What you need to do: Print, exactly as they appear in the listing below, the lines from the line with "ATP + L-Homoserine" to the line with "Genes: Escherichia_coli.CDS.3140", with both end lines kept.

Source material Block Start

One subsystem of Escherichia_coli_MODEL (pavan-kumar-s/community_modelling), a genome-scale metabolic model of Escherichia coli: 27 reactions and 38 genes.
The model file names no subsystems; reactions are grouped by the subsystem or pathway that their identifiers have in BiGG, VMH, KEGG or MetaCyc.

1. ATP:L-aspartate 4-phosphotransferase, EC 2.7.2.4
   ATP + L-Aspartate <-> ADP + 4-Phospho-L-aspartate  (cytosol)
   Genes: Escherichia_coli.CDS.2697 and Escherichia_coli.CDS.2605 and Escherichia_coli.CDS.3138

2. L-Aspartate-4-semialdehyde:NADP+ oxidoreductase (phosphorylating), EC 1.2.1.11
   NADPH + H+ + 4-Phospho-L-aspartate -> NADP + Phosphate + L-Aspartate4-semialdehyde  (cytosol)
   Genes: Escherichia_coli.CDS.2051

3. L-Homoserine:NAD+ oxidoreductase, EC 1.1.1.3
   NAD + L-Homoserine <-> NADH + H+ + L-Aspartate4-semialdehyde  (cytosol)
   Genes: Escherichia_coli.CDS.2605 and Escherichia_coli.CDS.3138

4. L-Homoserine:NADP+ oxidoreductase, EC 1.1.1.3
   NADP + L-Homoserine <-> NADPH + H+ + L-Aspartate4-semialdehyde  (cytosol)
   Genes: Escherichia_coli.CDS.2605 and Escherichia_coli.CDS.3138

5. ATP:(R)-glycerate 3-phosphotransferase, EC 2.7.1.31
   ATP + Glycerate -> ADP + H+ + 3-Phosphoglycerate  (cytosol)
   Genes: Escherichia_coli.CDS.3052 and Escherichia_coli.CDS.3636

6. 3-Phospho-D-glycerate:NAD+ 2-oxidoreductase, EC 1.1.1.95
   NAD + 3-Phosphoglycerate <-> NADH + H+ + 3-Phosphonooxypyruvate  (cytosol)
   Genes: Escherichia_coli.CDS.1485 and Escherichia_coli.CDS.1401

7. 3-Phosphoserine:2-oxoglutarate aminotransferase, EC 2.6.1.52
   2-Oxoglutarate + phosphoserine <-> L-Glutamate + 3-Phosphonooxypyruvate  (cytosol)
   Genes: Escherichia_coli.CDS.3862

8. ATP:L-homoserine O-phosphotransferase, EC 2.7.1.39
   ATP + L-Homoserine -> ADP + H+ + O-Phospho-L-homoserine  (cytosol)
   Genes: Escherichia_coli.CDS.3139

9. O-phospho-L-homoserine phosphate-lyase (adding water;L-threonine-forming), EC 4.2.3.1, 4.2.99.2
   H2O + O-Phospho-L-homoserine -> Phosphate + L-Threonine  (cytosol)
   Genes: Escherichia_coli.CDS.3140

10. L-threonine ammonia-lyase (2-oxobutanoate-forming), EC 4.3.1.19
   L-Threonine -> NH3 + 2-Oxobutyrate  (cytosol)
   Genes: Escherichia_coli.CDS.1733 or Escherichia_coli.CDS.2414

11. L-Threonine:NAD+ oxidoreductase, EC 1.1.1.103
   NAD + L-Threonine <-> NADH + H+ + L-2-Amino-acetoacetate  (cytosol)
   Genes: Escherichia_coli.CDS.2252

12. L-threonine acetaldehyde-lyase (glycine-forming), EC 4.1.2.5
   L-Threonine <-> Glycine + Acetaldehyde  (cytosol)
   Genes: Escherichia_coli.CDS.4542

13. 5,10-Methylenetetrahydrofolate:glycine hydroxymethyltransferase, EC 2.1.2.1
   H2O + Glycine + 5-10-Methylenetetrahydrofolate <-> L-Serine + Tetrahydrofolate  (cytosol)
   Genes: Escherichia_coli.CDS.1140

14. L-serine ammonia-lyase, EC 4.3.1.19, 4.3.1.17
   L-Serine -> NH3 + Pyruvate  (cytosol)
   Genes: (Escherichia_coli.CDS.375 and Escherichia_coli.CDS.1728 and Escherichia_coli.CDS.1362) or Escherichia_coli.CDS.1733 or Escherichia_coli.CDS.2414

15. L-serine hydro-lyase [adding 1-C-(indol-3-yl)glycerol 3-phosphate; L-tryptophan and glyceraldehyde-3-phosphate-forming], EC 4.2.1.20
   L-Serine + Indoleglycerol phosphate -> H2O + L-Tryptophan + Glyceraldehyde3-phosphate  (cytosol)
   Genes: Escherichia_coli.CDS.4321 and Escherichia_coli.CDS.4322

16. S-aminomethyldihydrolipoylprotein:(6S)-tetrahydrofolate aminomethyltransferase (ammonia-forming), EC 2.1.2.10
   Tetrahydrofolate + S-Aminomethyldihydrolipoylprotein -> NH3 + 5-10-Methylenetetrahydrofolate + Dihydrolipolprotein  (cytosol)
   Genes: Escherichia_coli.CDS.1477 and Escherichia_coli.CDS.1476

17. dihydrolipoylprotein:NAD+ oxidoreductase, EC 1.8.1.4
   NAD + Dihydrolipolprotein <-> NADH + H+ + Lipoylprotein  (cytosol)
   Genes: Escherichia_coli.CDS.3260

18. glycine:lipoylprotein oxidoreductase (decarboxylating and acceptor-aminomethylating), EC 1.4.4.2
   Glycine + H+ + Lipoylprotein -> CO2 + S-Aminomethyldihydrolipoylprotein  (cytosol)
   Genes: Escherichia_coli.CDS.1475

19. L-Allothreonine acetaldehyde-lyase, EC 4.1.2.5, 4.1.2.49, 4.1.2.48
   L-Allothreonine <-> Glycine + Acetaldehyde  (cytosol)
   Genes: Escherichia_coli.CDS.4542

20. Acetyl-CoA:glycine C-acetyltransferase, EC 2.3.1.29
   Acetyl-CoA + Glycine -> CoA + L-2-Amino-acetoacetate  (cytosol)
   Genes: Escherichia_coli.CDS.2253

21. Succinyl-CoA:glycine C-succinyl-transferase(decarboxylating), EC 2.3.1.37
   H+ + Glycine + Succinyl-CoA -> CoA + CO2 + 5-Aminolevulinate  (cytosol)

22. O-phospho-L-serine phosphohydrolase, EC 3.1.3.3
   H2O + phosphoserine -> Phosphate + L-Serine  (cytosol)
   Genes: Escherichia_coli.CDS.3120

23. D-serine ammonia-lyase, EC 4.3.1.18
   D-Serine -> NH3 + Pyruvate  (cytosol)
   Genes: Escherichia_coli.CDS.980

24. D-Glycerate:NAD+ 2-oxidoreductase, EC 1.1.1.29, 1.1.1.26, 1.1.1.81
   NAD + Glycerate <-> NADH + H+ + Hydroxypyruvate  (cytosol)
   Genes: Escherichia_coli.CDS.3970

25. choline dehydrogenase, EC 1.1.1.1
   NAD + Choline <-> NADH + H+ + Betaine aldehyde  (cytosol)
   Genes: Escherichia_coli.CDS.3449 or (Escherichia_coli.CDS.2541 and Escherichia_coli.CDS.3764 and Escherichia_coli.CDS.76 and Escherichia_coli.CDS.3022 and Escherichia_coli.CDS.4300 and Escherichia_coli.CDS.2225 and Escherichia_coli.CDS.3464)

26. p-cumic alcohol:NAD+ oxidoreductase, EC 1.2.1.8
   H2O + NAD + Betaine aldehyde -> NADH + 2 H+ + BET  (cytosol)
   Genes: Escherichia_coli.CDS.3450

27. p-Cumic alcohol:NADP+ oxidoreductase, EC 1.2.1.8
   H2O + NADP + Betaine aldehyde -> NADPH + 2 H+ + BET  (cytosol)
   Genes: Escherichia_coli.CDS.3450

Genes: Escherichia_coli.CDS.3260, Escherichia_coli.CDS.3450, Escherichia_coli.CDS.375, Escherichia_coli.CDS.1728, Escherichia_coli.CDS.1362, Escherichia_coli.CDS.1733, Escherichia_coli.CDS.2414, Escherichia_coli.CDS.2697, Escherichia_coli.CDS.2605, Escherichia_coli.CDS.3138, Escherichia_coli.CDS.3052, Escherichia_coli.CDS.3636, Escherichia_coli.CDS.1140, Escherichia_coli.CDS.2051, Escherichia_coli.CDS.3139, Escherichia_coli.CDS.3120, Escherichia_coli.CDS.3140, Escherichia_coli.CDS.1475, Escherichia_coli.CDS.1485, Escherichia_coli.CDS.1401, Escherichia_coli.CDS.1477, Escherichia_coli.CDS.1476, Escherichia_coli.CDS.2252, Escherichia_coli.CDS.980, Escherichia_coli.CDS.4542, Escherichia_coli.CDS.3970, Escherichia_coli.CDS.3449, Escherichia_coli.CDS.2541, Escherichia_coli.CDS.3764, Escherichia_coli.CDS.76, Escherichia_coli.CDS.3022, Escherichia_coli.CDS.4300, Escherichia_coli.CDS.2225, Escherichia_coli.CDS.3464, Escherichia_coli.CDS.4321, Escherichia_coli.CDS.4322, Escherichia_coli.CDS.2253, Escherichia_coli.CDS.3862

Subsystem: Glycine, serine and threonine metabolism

Source material Block End
Source material Block Start

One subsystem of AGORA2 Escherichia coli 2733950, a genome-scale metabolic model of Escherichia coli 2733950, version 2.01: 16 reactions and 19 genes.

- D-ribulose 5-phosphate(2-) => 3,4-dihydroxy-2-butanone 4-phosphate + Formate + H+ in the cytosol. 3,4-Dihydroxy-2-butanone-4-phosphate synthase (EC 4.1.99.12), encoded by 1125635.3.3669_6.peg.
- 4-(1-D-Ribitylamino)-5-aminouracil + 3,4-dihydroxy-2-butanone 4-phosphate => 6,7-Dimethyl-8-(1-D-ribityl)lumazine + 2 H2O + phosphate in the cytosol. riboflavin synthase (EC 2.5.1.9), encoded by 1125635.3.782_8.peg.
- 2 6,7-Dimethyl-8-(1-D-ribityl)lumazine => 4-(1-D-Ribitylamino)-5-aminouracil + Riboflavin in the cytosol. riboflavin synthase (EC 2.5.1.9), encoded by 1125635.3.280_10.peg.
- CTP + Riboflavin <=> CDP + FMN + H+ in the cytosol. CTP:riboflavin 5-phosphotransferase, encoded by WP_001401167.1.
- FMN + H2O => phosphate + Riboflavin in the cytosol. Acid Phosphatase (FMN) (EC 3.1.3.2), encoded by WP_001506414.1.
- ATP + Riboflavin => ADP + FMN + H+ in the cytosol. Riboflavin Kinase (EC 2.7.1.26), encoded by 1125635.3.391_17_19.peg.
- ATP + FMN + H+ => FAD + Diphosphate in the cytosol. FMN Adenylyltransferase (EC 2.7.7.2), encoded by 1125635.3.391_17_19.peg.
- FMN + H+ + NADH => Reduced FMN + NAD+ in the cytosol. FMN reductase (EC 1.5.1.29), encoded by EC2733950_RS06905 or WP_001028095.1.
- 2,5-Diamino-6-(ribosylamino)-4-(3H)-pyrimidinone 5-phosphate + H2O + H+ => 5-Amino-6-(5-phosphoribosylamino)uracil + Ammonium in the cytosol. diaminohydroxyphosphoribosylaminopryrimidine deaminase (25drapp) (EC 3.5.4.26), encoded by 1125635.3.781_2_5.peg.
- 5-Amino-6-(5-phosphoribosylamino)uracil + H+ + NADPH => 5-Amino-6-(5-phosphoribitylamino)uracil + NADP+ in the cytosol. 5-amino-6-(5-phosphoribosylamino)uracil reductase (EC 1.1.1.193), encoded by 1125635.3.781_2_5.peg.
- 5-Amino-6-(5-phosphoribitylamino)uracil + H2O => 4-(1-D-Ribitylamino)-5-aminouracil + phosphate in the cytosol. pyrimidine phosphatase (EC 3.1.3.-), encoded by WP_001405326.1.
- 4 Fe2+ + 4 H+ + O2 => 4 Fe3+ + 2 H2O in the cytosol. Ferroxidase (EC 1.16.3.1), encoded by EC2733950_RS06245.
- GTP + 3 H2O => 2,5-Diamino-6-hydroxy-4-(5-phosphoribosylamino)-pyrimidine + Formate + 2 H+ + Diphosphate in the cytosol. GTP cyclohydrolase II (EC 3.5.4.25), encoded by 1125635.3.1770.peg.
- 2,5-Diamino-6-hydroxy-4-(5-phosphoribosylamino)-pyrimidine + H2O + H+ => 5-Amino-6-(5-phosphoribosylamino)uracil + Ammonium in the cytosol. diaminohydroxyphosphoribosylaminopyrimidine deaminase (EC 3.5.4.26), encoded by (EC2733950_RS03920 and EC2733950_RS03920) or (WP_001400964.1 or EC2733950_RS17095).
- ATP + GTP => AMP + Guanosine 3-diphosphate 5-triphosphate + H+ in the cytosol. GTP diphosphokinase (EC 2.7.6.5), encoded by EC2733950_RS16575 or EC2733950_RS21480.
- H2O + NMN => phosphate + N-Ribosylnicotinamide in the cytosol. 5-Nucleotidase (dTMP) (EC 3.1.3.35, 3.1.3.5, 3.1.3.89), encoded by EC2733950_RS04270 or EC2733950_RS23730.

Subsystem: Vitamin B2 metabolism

Source material Block End
Source material Block Start

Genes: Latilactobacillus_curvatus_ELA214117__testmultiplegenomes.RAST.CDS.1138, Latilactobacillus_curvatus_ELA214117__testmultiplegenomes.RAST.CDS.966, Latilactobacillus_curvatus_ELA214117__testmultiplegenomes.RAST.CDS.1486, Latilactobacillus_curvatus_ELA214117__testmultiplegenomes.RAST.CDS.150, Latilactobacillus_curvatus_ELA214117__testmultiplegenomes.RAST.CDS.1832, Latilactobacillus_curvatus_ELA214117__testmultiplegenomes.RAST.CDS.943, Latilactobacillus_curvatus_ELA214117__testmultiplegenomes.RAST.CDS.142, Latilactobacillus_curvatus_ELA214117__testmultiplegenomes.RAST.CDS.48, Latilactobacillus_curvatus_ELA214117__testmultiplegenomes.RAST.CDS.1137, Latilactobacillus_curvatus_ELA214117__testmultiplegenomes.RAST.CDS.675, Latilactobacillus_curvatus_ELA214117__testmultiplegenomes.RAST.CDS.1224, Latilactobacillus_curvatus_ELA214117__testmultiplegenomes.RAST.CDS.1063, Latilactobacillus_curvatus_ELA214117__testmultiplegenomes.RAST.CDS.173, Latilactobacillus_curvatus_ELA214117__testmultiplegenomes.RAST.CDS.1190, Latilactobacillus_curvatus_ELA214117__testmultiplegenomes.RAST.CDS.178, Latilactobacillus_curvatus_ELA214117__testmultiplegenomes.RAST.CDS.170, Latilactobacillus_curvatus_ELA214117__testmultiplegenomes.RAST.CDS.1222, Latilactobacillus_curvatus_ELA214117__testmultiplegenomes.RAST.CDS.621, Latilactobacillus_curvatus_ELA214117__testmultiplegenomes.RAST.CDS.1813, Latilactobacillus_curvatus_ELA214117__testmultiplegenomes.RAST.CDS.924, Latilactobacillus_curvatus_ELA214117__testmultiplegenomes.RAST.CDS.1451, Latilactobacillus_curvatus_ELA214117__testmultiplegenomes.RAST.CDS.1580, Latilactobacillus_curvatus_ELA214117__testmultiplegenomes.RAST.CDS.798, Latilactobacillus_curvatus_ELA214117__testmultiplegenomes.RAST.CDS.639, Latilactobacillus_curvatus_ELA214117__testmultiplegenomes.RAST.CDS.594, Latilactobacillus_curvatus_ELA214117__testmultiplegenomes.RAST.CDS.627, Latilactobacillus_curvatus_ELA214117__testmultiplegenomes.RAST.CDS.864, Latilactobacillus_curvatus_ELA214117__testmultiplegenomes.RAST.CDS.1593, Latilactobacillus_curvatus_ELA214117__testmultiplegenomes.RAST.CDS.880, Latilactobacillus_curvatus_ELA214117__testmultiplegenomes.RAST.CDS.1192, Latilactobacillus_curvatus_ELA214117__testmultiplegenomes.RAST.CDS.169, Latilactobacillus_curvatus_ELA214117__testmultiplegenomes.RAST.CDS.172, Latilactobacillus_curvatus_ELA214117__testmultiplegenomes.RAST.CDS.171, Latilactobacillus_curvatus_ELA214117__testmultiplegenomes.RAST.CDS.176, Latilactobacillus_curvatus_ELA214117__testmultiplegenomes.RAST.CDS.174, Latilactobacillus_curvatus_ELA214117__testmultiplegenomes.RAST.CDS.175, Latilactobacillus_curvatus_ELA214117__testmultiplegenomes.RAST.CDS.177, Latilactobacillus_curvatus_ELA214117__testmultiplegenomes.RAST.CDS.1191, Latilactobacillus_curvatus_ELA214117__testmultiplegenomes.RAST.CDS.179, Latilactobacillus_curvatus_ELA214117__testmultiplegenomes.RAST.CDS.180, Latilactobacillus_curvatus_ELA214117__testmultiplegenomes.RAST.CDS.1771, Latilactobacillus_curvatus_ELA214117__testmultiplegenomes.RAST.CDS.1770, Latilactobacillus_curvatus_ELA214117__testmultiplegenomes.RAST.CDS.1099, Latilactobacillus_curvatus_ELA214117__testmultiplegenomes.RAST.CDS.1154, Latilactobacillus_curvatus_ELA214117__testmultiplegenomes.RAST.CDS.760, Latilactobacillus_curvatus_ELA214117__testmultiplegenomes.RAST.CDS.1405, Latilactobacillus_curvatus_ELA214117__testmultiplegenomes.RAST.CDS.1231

Source material Block End

Written response:
   ATP + L-Homoserine -> ADP + H+ + O-Phospho-L-homoserine  (cytosol)
   Genes: Escherichia_coli.CDS.3139

9. O-phospho-L-homoserine phosphate-lyase (adding water;L-threonine-forming), EC 4.2.3.1, 4.2.99.2
   H2O + O-Phospho-L-homoserine -> Phosphate + L-Threonine  (cytosol)
   Genes: Escherichia_coli.CDS.3140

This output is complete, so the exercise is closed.